What the task requires>
Copy out again, unchanged, the line that contains "Member: diphosphomevalonate decarboxylase" and every line after it down to the last line of the data.

Material provided>
☆ ☆ ☆ ☆ ☆
Cholesterol biosynthesis in Trichinella pseudospiralis

Class: Steroid biosynthesis. Proteins placed by automatic annotation (unreviewed entries).

Member: diphosphomevalonate decarboxylase (EC 4.1.1.33). Genes: mvd (T4D_6699, A0A0V1FLW8), Mvd (T4B_5772, A0A0V1IGG1)
  (R)-5-diphosphomevalonate + ATP = isopentenyl diphosphate + ADP + CO2 + phosphate [RHEA:23732]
☆ ☆ ☆ ☆ ☆
Answer to this task>
Member: diphosphomevalonate decarboxylase (EC 4.1.1.33). Genes: mvd (T4D_6699, A0A0V1FLW8), Mvd (T4B_5772, A0A0V1IGG1)
  (R)-5-diphosphomevalonate + ATP = isopentenyl diphosphate + ADP + CO2 + phosphate [RHEA:23732]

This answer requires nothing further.